Copy, from the listing, every line in which the string "Adenylyl" is present.

____ Data

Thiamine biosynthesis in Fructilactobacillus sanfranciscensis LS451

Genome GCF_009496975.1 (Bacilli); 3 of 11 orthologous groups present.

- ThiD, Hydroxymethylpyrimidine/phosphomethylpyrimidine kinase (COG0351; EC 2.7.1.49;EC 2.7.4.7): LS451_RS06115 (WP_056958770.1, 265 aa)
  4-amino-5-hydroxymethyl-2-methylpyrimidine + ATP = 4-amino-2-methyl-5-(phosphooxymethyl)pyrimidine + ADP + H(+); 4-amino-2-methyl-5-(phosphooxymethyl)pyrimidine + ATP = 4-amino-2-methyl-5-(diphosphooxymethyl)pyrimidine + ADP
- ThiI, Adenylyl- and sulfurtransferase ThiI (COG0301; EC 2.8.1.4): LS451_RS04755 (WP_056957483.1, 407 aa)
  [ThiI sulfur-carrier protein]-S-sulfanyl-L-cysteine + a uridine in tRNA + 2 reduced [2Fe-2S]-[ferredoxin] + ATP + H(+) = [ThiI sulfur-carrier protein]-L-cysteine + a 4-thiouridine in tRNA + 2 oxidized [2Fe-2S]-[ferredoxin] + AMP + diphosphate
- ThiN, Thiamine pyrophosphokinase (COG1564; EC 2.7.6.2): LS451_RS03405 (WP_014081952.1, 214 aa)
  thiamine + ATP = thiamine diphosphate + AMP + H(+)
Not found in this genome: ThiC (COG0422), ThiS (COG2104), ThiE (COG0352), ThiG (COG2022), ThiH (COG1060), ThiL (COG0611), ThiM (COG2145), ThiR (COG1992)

________
____ Data

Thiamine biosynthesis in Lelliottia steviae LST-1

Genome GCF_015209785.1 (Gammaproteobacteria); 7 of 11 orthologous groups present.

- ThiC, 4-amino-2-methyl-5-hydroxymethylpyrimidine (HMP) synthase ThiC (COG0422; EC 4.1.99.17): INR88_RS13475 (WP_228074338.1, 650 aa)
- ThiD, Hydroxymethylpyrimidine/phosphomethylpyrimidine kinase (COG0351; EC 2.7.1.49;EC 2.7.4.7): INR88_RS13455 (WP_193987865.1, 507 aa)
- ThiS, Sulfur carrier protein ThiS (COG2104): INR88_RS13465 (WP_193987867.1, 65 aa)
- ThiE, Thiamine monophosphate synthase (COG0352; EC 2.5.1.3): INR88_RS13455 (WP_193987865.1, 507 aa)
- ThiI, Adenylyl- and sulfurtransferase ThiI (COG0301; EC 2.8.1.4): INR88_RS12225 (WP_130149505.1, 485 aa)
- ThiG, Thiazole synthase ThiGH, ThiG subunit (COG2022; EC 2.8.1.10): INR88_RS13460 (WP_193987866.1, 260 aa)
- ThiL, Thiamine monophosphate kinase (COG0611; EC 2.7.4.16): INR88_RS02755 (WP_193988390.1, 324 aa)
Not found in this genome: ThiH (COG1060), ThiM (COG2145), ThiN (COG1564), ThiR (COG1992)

________

• Answer section:
- ThiI, Adenylyl- and sulfurtransferase ThiI (COG0301; EC 2.8.1.4): LS451_RS04755 (WP_056957483.1, 407 aa)
- ThiI, Adenylyl- and sulfurtransferase ThiI (COG0301; EC 2.8.1.4): INR88_RS12225 (WP_130149505.1, 485 aa)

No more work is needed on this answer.